YOUR TASK: Somewhere below are a line with "Thymidine <=> Thymine." and a later line with "Xanthine => Xanthosine". Output exactly those lines and all lines between them.

DATA FOR THIS EXERCISE:
____

- ATP + ribose-5-phosphate -> AMP + H+ + PRPP in the cytoplasm. phosphoribosylpyrophosphate synthetase (EC 2.7.6.1), encoded by (YALI0E32351g and YALI0B00836g) or (YALI0F25047g and YALI0B13552g). PMID 10212224. Reaction included due to orthology and bidirectional BLAST with S. cerevisiae gene, added by getModelFromHomology, manual curated grRules
- anthranilate + PRPP -> diphosphate + N-(5-phospho-beta-D-ribosyl)anthranilate in the cytoplasm. anthranilate phosphoribosyltransferase (EC 2.4.2.18), encoded by YALI0D27170g. KEGG R01073. Reaction included due to orthology and bidirectional BLAST with S. cerevisiae gene, added by getModelFromHomology
- N-(5-phospho-beta-D-ribosyl)anthranilate -> 1-(2-carboxyphenylamino)-1-deoxy-D-ribulose 5-phosphate in the cytoplasm. phosphoribosylanthranilate isomerase (EC 5.3.1.24), encoded by YALI0B07667g. PMID 348687. KEGG R03509. Reaction included due to bidirectional BLAST with S. cerevisiae gene, added by getModelFromHomology
- 1-(2-carboxyphenylamino)-1-deoxy-D-ribulose 5-phosphate + H+ -> 1-C-(indol-3-yl)glycerol 3-phosphate + carbon dioxide + H2O in the cytoplasm. indole-3-glycerol-phosphate synthase (EC 4.1.1.48, 4.1.3.27), encoded by YALI0D11110g. PMID 6323449. KEGG R03508. Reaction included due to orthology and bidirectional BLAST with S. cerevisiae gene, added by getModelFromHomology
- 1-C-(indol-3-yl)glycerol 3-phosphate + L-serine -> glyceraldehyde 3-phosphate + H2O + L-tryptophan in the cytoplasm. tryptophan synthase (indoleglycerol phosphate) (EC 4.2.1.20), encoded by YALI0F24893g. PMID 6342605. Reaction included due to orthology and bidirectional BLAST with S. cerevisiae gene, added by getModelFromHomology
- D-fructose 1,6-bisphosphate <-> dihydroxyacetone phosphate + glyceraldehyde 3-phosphate in the cytoplasm. fructose-bisphosphate aldolase (EC 4.1.2.13), encoded by YALI0E26004g. PMID 8435847. Reaction included due to orthology and bidirectional BLAST with S. cerevisiae gene, added by getModelFromHomology
- D-fructose 1-phosphate <-> D-glyceraldehyde + dihydroxyacetone phosphate in the cytoplasm. D-fructose 1-phosphate D-glyceraldehyde-3-phosphate-lyase (EC 4.1.2.13), encoded by YALI0E26004g. KEGG R02568. Reaction included due to orthology and bidirectional BLAST with S. cerevisiae gene, added by getModelFromHomology
- dihydroxyacetone phosphate + H+ + NADH -> glycerol 3-phosphate + NAD in the cytoplasm. glycerol-3-phosphate dehydrogenase (NAD) (EC 1.1.1.8), encoded by YALI0B02948g. PMID 8196651. KEGG R00842. Reaction included due to orthology and bidirectional BLAST with S. cerevisiae gene, added by getModelFromHomology
- sedoheptulose 1,7-bisphosphate <-> D-erythrose 4-phosphate + dihydroxyacetone phosphate in the cytoplasm. sedoheptulose 1,7-bisphosphate D-glyceraldehyde-3-phosphate-lyase (EC 4.1.2.13), encoded by YALI0E26004g. KEGG R01829. Reaction included due to orthology and bidirectional BLAST with S. cerevisiae gene, added by getModelFromHomology
Further reactions
* AMP => Adenine. AMP + H2O <=> Adenine + D-Ribose 5-phosphate (R00182, EC 3.2.2.4). Catalysed by pyrimidine/purine-5'-nucleotide nucleosidase: OLMES_4810.
* Adenine <=> AMP. AMP + Diphosphate <=> Adenine + 5-Phospho-alpha-D-ribose 1-diphosphate (R00190, EC 2.4.2.7). Catalysed by adenine phosphoribosyltransferase: OLMES_2254.
* Adenine => Hypoxanthine. Adenine + H2O <=> Hypoxanthine + Ammonia (R01244, EC 3.5.4.2). Catalysed by adenine deaminase: OLMES_3403.
* Hypoxanthine => IMP. IMP + Diphosphate <=> Hypoxanthine + 5-Phospho-alpha-D-ribose 1-diphosphate (R01132, EC 2.4.2.8). Catalysed by hypoxanthine phosphoribosyltransferase: OLMES_4766.
* dGMP => Deoxyguanosine. dGMP + H2O <=> Deoxyguanosine + Orthophosphate (R01968, EC 3.1.3.5). Catalysed by 5'-nucleotidase: OLMES_4016; 5'/3'-nucleotidase: OLMES_3640; 5'-nucleotidase / UDP-sugar diphosphatase: OLMES_4929.
* Guanine => GMP. GMP + Diphosphate <=> Guanine + 5-Phospho-alpha-D-ribose 1-diphosphate (R01229, EC 2.4.2.8). Catalysed by hypoxanthine phosphoribosyltransferase: OLMES_4766.
* dGMP <=> dGDP. ATP + dGMP <=> ADP + dGDP (R02090, EC 2.7.4.8). Catalysed by guanylate kinase: OLMES_1361.
* CMP => Cytosine. CMP + H2O <=> Cytosine + D-Ribose 5-phosphate (R00510, EC 3.2.2.10). Catalysed by pyrimidine/purine-5'-nucleotide nucleosidase: OLMES_4810.
* Cytosine => Uracil. Cytosine + H2O <=> Uracil + Ammonia (R00974, EC 3.5.4.1). Catalysed by cytosine/creatinine deaminase: OLMES_0441.
* Uracil => UMP. UMP + Diphosphate <=> Uracil + 5-Phospho-alpha-D-ribose 1-diphosphate (R00966, EC 2.4.2.9). Catalysed by uracil phosphoribosyltransferase: OLMES_0444; pyrimidine operon attenuation protein / uracil phosphoribosyltransferase: OLMES_0322.
* UMP => Uridine. UMP + H2O <=> Uridine + Orthophosphate (R00963, EC 3.1.3.5). Catalysed by 5'-nucleotidase: OLMES_4016; 5'/3'-nucleotidase: OLMES_3640; 5'-nucleotidase / UDP-sugar diphosphatase: OLMES_4929.
* UMP => Uracil. UMP + H2O <=> Uracil + D-Ribose 5-phosphate (R12955, EC 3.2.2.10). Catalysed by pyrimidine/purine-5'-nucleotide nucleosidase: OLMES_4810.
* Uridine <=> Uracil. Uridine + Orthophosphate <=> Uracil + alpha-D-Ribose 1-phosphate (R01876, EC 2.4.2.2). Catalysed by purine/pyrimidine-nucleoside phosphorylase: OLMES_0603.
* CMP => Cytidine. CMP + H2O <=> Cytidine + Orthophosphate (R00511, EC 3.1.3.5). Catalysed by 5'-nucleotidase: OLMES_4016; 5'/3'-nucleotidase: OLMES_3640; 5'-nucleotidase / UDP-sugar diphosphatase: OLMES_4929.
* CMP <=> CDP. ATP + CMP <=> ADP + CDP (R00512, EC 2.7.4.25). Catalysed by CMP/dCMP kinase: OLMES_3471.
* Cytidine <=> Cytosine. Cytidine + Orthophosphate <=> Cytosine + alpha-D-Ribose 1-phosphate (R02296, EC 2.4.2.2). Catalysed by purine/pyrimidine-nucleoside phosphorylase: OLMES_0603.
* dUMP => dUDP. ATP + dUMP <=> ADP + dUDP (R02098, EC 2.7.4.9). Catalysed by dTMP kinase: OLMES_2229.
* dUMP => Deoxyuridine. dUMP + H2O <=> Deoxyuridine + Orthophosphate (R02102, EC 3.1.3.5). Catalysed by 5'-nucleotidase: OLMES_4016; 5'/3'-nucleotidase: OLMES_3640; 5'-nucleotidase / UDP-sugar diphosphatase: OLMES_4929.
* dCMP => Deoxycytidine. dCMP + H2O <=> Deoxycytidine + Orthophosphate (R01664, EC 3.1.3.5). Catalysed by 5'-nucleotidase: OLMES_4016; 5'/3'-nucleotidase: OLMES_3640; 5'-nucleotidase / UDP-sugar diphosphatase: OLMES_4929.
* dCMP <=> dCDP. ATP + dCMP <=> ADP + dCDP (R01665, EC 2.7.4.25). Catalysed by CMP/dCMP kinase: OLMES_3471.
* dCTP => dUTP. dCTP + H2O <=> dUTP + Ammonia (R02325, EC 3.5.4.13). Catalysed by dCTP deaminase: OLMES_3624.
* dTMP => Thymidine. dTMP + H2O <=> Thymidine + Orthophosphate (R01569, EC 3.1.3.5). Catalysed by 5'-nucleotidase: OLMES_4016; 5'/3'-nucleotidase: OLMES_3640; 5'-nucleotidase / UDP-sugar diphosphatase: OLMES_4929.
* dTMP => Thymine. dTMP + H2O <=> Thymine + 2-Deoxy-D-ribose 1-phosphate (R12956, EC 3.2.2.10). Catalysed by pyrimidine/purine-5'-nucleotide nucleosidase: OLMES_4810.
* Thymidine <=> Thymine. Thymidine + Orthophosphate <=> Thymine + 2-Deoxy-D-ribose 1-phosphate (R01570, EC 2.4.2.2, 2.4.2.4). Catalysed by thymidine phosphorylase: OLMES_4381; purine/pyrimidine-nucleoside phosphorylase: OLMES_0603.
* dTTP => dTMP. dTTP + H2O <=> dTMP + Diphosphate (R11323, EC 3.6.1.9, 3.6.1.-). Catalysed by nucleoside triphosphate diphosphatase: OLMES_1254; nucleoside triphosphate pyrophosphatase: OLMES_1882.
* Adenosine <=> Adenine. Adenosine + Orthophosphate <=> Adenine + alpha-D-Ribose 1-phosphate (R01561, EC 2.4.2.1). Catalysed by purine-nucleoside/S-methyl-5'-thioadenosine phosphorylase / adenosine deaminase: OLMES_0839; purine/pyrimidine-nucleoside phosphorylase: OLMES_0603.
* Xanthine => Xanthosine 5'-phosphate. Xanthosine 5'-phosphate + Diphosphate <=> Xanthine + 5-Phospho-alpha-D-ribose 1-diphosphate (R02142, EC 2.4.2.8). Catalysed by hypoxanthine phosphoribosyltransferase: OLMES_4766.
* Xanthosine 5'-phosphate => Xanthosine. Xanthosine 5'-phosphate + H2O <=> Xanthosine + Orthophosphate (R02719, EC 3.1.3.5). Catalysed by 5'-nucleotidase: OLMES_4016; 5'/3'-nucleotidase: OLMES_3640; 5'-nucleotidase / UDP-sugar diphosphatase: OLMES_4929.
* Xanthosine <=> Xanthine. Xanthosine + Orthophosphate <=> Xanthine + alpha-D-Ribose 1-phosphate (R02297, EC 2.4.2.1). Catalysed by purine/pyrimidine-nucleoside phosphorylase: OLMES_0603.
* ATP => AMP. ATP + H2O <=> AMP + Diphosphate (R00087, EC 3.6.1.9). Catalysed by nucleoside triphosphate diphosphatase: OLMES_1254.
* GTP => GMP. GTP + H2O <=> GMP + Diphosphate (R00426, EC 3.6.1.9). Catalysed by nucleoside triphosphate diphosphatase: OLMES_1254.
* UTP => UMP. UTP + H2O <=> UMP + Diphosphate (R00662, EC 3.6.1.9, 3.6.1.-). Catalysed by nucleoside triphosphate diphosphatase: OLMES_1254; nucleoside triphosphate pyrophosphatase: OLMES_1882.
* CTP => CMP. CTP + H2O <=> CMP + Diphosphate (R00515, EC 3.6.1.9, 3.6.1.-). Catalysed by nucleoside triphosphate diphosphatase: OLMES_1254; nucleoside triphosphate pyrophosphatase: OLMES_1882.
* XTP => Xanthosine 5'-phosphate. XTP + H2O <=> Xanthosine 5'-phosphate + Diphosphate (R02720, EC 3.6.1.66). Catalysed by XTP/dITP diphosphohydrolase: OLMES_0944.
* dIDP <=> dITP. ATP + dIDP <=> ADP + dITP (R03530, EC 2.7.4.6). Catalysed by nucleoside-diphosphate kinase: OLMES_2483.
* dITP => 2'-Deoxyinosine 5'-phosphate. dITP + H2O <=> 2'-Deoxyinosine 5'-phosphate + Diphosphate (R03531, EC 3.6.1.66). Catalysed by XTP/dITP diphosphohydrolase: OLMES_0944.
* 2'-Deoxyinosine 5'-phosphate => Deoxyinosine. 2'-Deoxyinosine 5'-phosphate + H2O <=> Deoxyinosine + Orthophosphate (R12958, EC 3.1.3.5). Catalysed by 5'-nucleotidase: OLMES_4016; 5'/3'-nucleotidase: OLMES_3640; 5'-nucleotidase / UDP-sugar diphosphatase: OLMES_4929.
* IDP <=> ITP. ATP + IDP <=> ADP + ITP (R00722, EC 2.7.4.6). Catalysed by nucleoside-diphosphate kinase: OLMES_2483.
* dAMP <=> dADP. ATP + dAMP <=> ADP + dADP (R01547, EC 2.7.4.3). Catalysed by adenylate kinase: OLMES_4420.
* dAMP => Deoxyadenosine. dAMP + H2O <=> Deoxyadenosine + Orthophosphate (R02088, EC 3.1.3.5). Catalysed by 5'-nucleotidase: OLMES_4016; 5'/3'-nucleotidase: OLMES_3640; 5'-nucleotidase / UDP-sugar diphosphatase: OLMES_4929.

____

OUTPUT BELOW:
* Thymidine <=> Thymine. Thymidine + Orthophosphate <=> Thymine + 2-Deoxy-D-ribose 1-phosphate (R01570, EC 2.4.2.2, 2.4.2.4). Catalysed by thymidine phosphorylase: OLMES_4381; purine/pyrimidine-nucleoside phosphorylase: OLMES_0603.
* dTTP => dTMP. dTTP + H2O <=> dTMP + Diphosphate (R11323, EC 3.6.1.9, 3.6.1.-). Catalysed by nucleoside triphosphate diphosphatase: OLMES_1254; nucleoside triphosphate pyrophosphatase: OLMES_1882.
* Adenosine <=> Adenine. Adenosine + Orthophosphate <=> Adenine + alpha-D-Ribose 1-phosphate (R01561, EC 2.4.2.1). Catalysed by purine-nucleoside/S-methyl-5'-thioadenosine phosphorylase / adenosine deaminase: OLMES_0839; purine/pyrimidine-nucleoside phosphorylase: OLMES_0603.
* Xanthine => Xanthosine 5'-phosphate. Xanthosine 5'-phosphate + Diphosphate <=> Xanthine + 5-Phospho-alpha-D-ribose 1-diphosphate (R02142, EC 2.4.2.8). Catalysed by hypoxanthine phosphoribosyltransferase: OLMES_4766.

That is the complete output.